Later, when I downloaded the shots, I was disappointed to find out contrast was too great – moon troubles were visiting me again. I tried HDR (once again) and was disappointed with the results (once again). I was frustrated. At that point, I figured someone else must have an answer to this problem, so I spent some time researching moon photography on Google. Most advice centered around photographing during twilight before it was too dark. Not helpful in my case. After a bit of searching, I found a YouTube video (which I can’t find again to credit here), where the photographer used HDR for only the moon and the area of sky immediately around it, a single image for the rest of the shot, then combined the two images in Photoshop. He then re-imported the resultant image into Photomatix for additional tone mapping, which I thought wasn’t necessary. But the first part sounded interesting.

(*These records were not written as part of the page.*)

iCAC490 (Fxe/biomodels): Glutamate metabolism
Organism: Clostridium acetobutylicum ATCC 824
7 reactions and 7 genes.

1. L-Glutamate:NADP+ oxidoreductase (deaminating), EC 1.4.1.3, 1.4.1.4
   NADPH + NH3 + 2-Oxoglutarate + 0.01 H+ -> H2O + NADP+ + L-Glutamate  (cytoplasm)
   Genes: CAC0737

2. L-Glutamate:ammonia ligase (ADP-forming), EC 6.3.1.2
   ATP + NH3 + L-Glutamate -> ADP + Orthophosphate + L-Glutamine + 0.51 H+  (cytoplasm)
   Genes: CAC2658

3. L-Glutamate:NADP+ oxidoreductase (transaminating), EC 1.4.1.13
   NADPH + 2-Oxoglutarate + L-Glutamine -> NADP+ + 2 L-Glutamate  (cytoplasm)
   Genes: CAC0764|CAC1673|CAC1674

4. 5-phosphoribosylamine:diphosphate phospho-alpha-D-ribosyltransferase, EC 2.4.2.14
   Diphosphate + L-Glutamate + 1.38 H+ + 5-Phosphoribosylamine <-> H2O + L-Glutamine + 5-Phospho-alpha-D-ribose 1-diphosphate  (cytoplasm)
   Genes: CAC1392

5. Deamido-NAD+:L-glutamine amido-ligase (AMP-forming), EC 6.3.5.1
   H2O + ATP + L-Glutamine + Deamino-NAD+ -> NAD+ + Diphosphate + AMP + L-Glutamate + 1.22 H+  (cytoplasm)
   Genes: CAC1050|CAC1782

6. hydrogen-carbonate:L-glutamine amido-ligase (ADP-forming,, EC 6.3.5.5
   H2O + 2 ATP + L-Glutamine + HCO3- -> 2 ADP + Orthophosphate + L-Glutamate + 1.51 H+ + Carbamoyl phosphate  (cytoplasm)
   Genes: CAC2644|CAC2645

7. Xanthosine-5'-phosphate:L-glutamine amido-ligase (AMP-forming), EC 6.3.5.2
   H2O + ATP + L-Glutamine + Xanthosine 5'-phosphate -> Diphosphate + AMP + L-Glutamate + 2.21 H+ + GMP  (cytoplasm)
   Genes: CAC2700

Genes: CAC0764|CAC1673|CAC1674, CAC0737, CAC2658, CAC1050|CAC1782, CAC2644|CAC2645, CAC1392, CAC2700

I had a series of seven images, shot one f-stop apart. I imported all into Photomatix and worked it for the moon only. I re-imported the HDR moon image into Lightroom. Then I took a single image from the original seven and worked it in Lightroom for the foreground only. I also worked the HDR moon image in Lightroom to approximately match the sky to the sky (away from the moon) in the foreground image. I exported both images to Photoshop into a single document, with the foreground image as the background layer and the HDR moon image laying on top. I used a layer mask on the HDR moon layer to mask out everything but the area around the moon, feathering the mask match the sky in the underlying layer. The two skies didnt quite match, so I used a curves layer with a clipping mask on the HDR moon layer to get the tone of the two skies to be more similar. Once I was satisfied with the result, I continued with my normal Photoshop workflow to finish the image.
Perfect? No. But in the end, after a lot of work, the result is the best moon image I’ve ever captured after dark. What do you think, is it any good? And please, if anyone has some better way to handle my moon troubles, be kind and let me know.

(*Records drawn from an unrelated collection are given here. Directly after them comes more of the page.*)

Pathway: Biosynthesis of nucleotide sugars - Coraliomargarita algicola
KEGG pathway calg01250
Organism: Coraliomargarita algicola (Prokaryotes > Bacteria > Verrucomicrobiota > Coraliomargarita)
Only part of this genome's gene assignments is listed here.
Class: Pathway map

UDP-GlcNAc biosynthesis, prokaryotes, Fru-6P => UDP-GlcNAc (module M00909, complete in this genome):
(1) D-Fructose 6-phosphate => D-Glucosamine 6-phosphate. L-Glutamine + D-Fructose 6-phosphate <=> L-Glutamate + D-Glucosamine 6-phosphate (R00768, EC 2.6.1.16). Catalysed by glutamine---fructose-6-phosphate transaminase (isomerizing): glmS (SH580_02105).
(2) D-Glucosamine 6-phosphate => alpha-D-Glucosamine 1-phosphate. alpha-D-Glucosamine 1-phosphate <=> D-Glucosamine 6-phosphate (R02060, EC 5.4.2.10). Catalysed by phosphoglucosamine mutase: glmM (SH580_16510).
(3) alpha-D-Glucosamine 1-phosphate => N-Acetyl-alpha-D-glucosamine 1-phosphate. Reaction R05332. No gene of this genome is placed on this step.
(4) N-Acetyl-alpha-D-glucosamine 1-phosphate => UDP-N-acetyl-alpha-D-glucosamine. Reaction R00416. No gene of this genome is placed on this step.

UDP-GlcA/GalA biosynthesis, UDP-Glc => UDP-GlcA => UDP-GalA (module M00999, complete in this genome):
(1) UDP-glucose => UDP-glucuronate. UDP-glucose + H2O + 2 NAD+ <=> UDP-glucuronate + 2 NADH + 2 H+ (R00286, EC 1.1.1.22). Catalysed by UDPglucose 6-dehydrogenase: SH580_16435.
(2) UDP-glucuronate <=> UDP-D-galacturonate (R01385, EC 5.1.3.6). Catalysed by UDP-glucuronate 4-epimerase: SH580_06270.

CMP-KDO biosynthesis, ribulose-5P => CMP-KDO (module M00063, partly present):
(1) D-Ribulose 5-phosphate => D-Arabinose 5-phosphate. Reaction R01530. No gene of this genome is placed on this step.
(2) D-Arabinose 5-phosphate => 3-Deoxy-D-manno-octulosonate 8-phosphate. 3-Deoxy-D-manno-octulosonate 8-phosphate + Orthophosphate <=> Phosphoenolpyruvate + D-Arabinose 5-phosphate + H2O (R03254, EC 2.5.1.55). Catalysed by 2-dehydro-3-deoxyphosphooctonate aldolase (KDO 8-P synthase): kdsA (SH580_11315).
(3) 3-Deoxy-D-manno-octulosonate 8-phosphate => 3-Deoxy-D-manno-octulosonate. Reaction R03350. No gene of this genome is placed on this step.
(4) 3-Deoxy-D-manno-octulosonate => CMP-3-deoxy-D-manno-octulosonate. CTP + 3-Deoxy-D-manno-octulosonate <=> Diphosphate + CMP-3-deoxy-D-manno-octulosonate (R03351, EC 2.7.7.38). Catalysed by 3-deoxy-manno-octulosonate cytidylyltransferase (CMP-KDO synthetase): kdsB (SH580_09585).

dTDP-L-Rha biosynthesis, Glc-1P => dTDP-L-Rha (module M00793, partly present):
(1) D-Glucose 1-phosphate => dTDP-glucose. dTTP + D-Glucose 1-phosphate <=> Diphosphate + dTDP-glucose (R02328, EC 2.7.7.24). Catalysed by glucose-1-phosphate thymidylyltransferase: rfbA (SH580_16315).
(2) dTDP-glucose => dTDP-4-oxo-6-deoxy-D-glucose. dTDP-glucose <=> dTDP-4-oxo-6-deoxy-D-glucose + H2O (R06513, EC 4.2.1.46). Catalysed by dTDP-glucose 4,6-dehydratase: rfbB (SH580_16310).
(3) dTDP-4-oxo-6-deoxy-D-glucose => dTDP-4-dehydro-beta-L-rhamnose. Reaction R06514. No gene of this genome is placed on this step.
(4) dTDP-4-dehydro-beta-L-rhamnose => dTDP-L-rhamnose. Reaction R02777. No gene of this genome is placed on this step.

Further reactions:
* UDP-N-acetyl-alpha-D-glucosamine => UDP-2-acetamido-2,6-dideoxy-beta-L-arabino-hexos-4-ulose. UDP-N-acetyl-alpha-D-glucosamine <=> UDP-2-acetamido-2,6-dideoxy-beta-L-arabino-hexos-4-ulose + H2O (R09697, EC 4.2.1.115). Catalysed by UDP-N-acetylglucosamine 4,6-dehydratase: pseB (SH580_06390).
* UDP-N-acetyl-alpha-D-glucosamine => UDP-N-acetyl-3-(1-carboxyvinyl)-D-glucosamine. Phosphoenolpyruvate + UDP-N-acetyl-alpha-D-glucosamine <=> UDP-N-acetyl-3-(1-carboxyvinyl)-D-glucosamine + Orthophosphate (R00660, EC 2.5.1.7). Catalysed by UDP-N-acetylglucosamine 1-carboxyvinyltransferase: murA (SH580_10645).
* GDP-mannose => GDP-4-dehydro-6-deoxy-D-mannose. GDP-mannose <=> GDP-4-dehydro-6-deoxy-D-mannose + H2O (R00888, EC 4.2.1.47). Catalysed by GDPmannose 4,6-dehydratase: gmd (SH580_14950).
* UDP-glucuronate => UDP-D-xylose. UDP-glucuronate <=> UDP-D-xylose + CO2 (R01384, EC 4.1.1.35). Catalysed by UDP-glucuronate decarboxylase: SH580_16440.
* alpha-D-Galactose => alpha-D-Galactose 1-phosphate. ATP + alpha-D-Galactose <=> ADP + alpha-D-Galactose 1-phosphate (R01092, EC 2.7.1.6). Catalysed by galactokinase: galK (SH580_04655).
* UDP-glucose <=> UDP-alpha-D-galactose (R00291, EC 5.1.3.2). Catalysed by UDP-glucose 4-epimerase: galE (SH580_09400).
* alpha-D-Glucose 6-phosphate <=> D-Fructose 6-phosphate (R13199, EC 5.3.1.9). Catalysed by glucose-6-phosphate isomerase: pgi (SH580_19000).
* D-Fructose => D-Fructose 6-phosphate. ATP + D-Fructose <=> ADP + D-Fructose 6-phosphate (R00760, EC 2.7.1.4). Catalysed by fructokinase: SH580_06775, SH580_15735.

Modules complete in this genome:
* UDP-GlcNAc biosynthesis, prokaryotes, Fru-6P => UDP-GlcNAc (M00909)
* UDP-GlcA/GalA biosynthesis, UDP-Glc => UDP-GlcA => UDP-GalA (M00999)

When photography is exercised as an art form rather than an attempt to purely replicate a scene without any interpretation (which, of course is impossible, photographs cannot replicate reality – they are in 2 dimensions instead of 3, they are cropped and reality is not, etc. – this could be a whole separate blog by itself, but I digress), the photographer has a myriad of choices to make. Many choices are made when capturing the image – what lens to use, what exposure settings to use, what to leave in the frame and what to crop out, whether to use a high viewpoint or a low viewpoint, etc. And post capture, there are also a myriad of choices concerning processing – there are global adjustments for exposure, contrast, highlights, shadows, the white point, the black point, clarity, saturation, vibrance; cropping; distortion corrections; adding gradients or brush stroke or radial filters; etc. etc. and that is just in Lightroom; go to Photoshop and the choices explode seemingly exponentially.
For the capture side of photography, I’m a big advocate of trying out lots of different options when photographing a subject to really explore its possibilities (see this old post on the subject). Much is said about per-visualizing an image when photographing. And doing so makes a lot of sense and can make for a great image. However, don’t let that per-visualization get in the way of looking at a subject from different, non-per-visualized vantage points.
Okay, I have a confession to make here, I did not follow my own advice when capturing the images accompanying this post. I had one viewpoint in mind, went out, took the shots, and left. Call me bad. These images were taken earlier in the week at Union Station in downtown Tacoma. Union Station is no longer a train station but is now the US courthouse here in the city. Union Station is an iconic shot of Tacoma which I haven’t explored much before (so iconic in fact that I saw another photographer’s image of it hanging on a wall earlier the same evening I took this shot). And the fact that it is an iconic shot maybe why I neglected to cover it from other angles. So here’s so more unsolicited advice – when shooting icons, get the iconic shot out of the way, then try to cover it from other angles and get your own take on the subject (yes, I hear you, I should follow my own advice).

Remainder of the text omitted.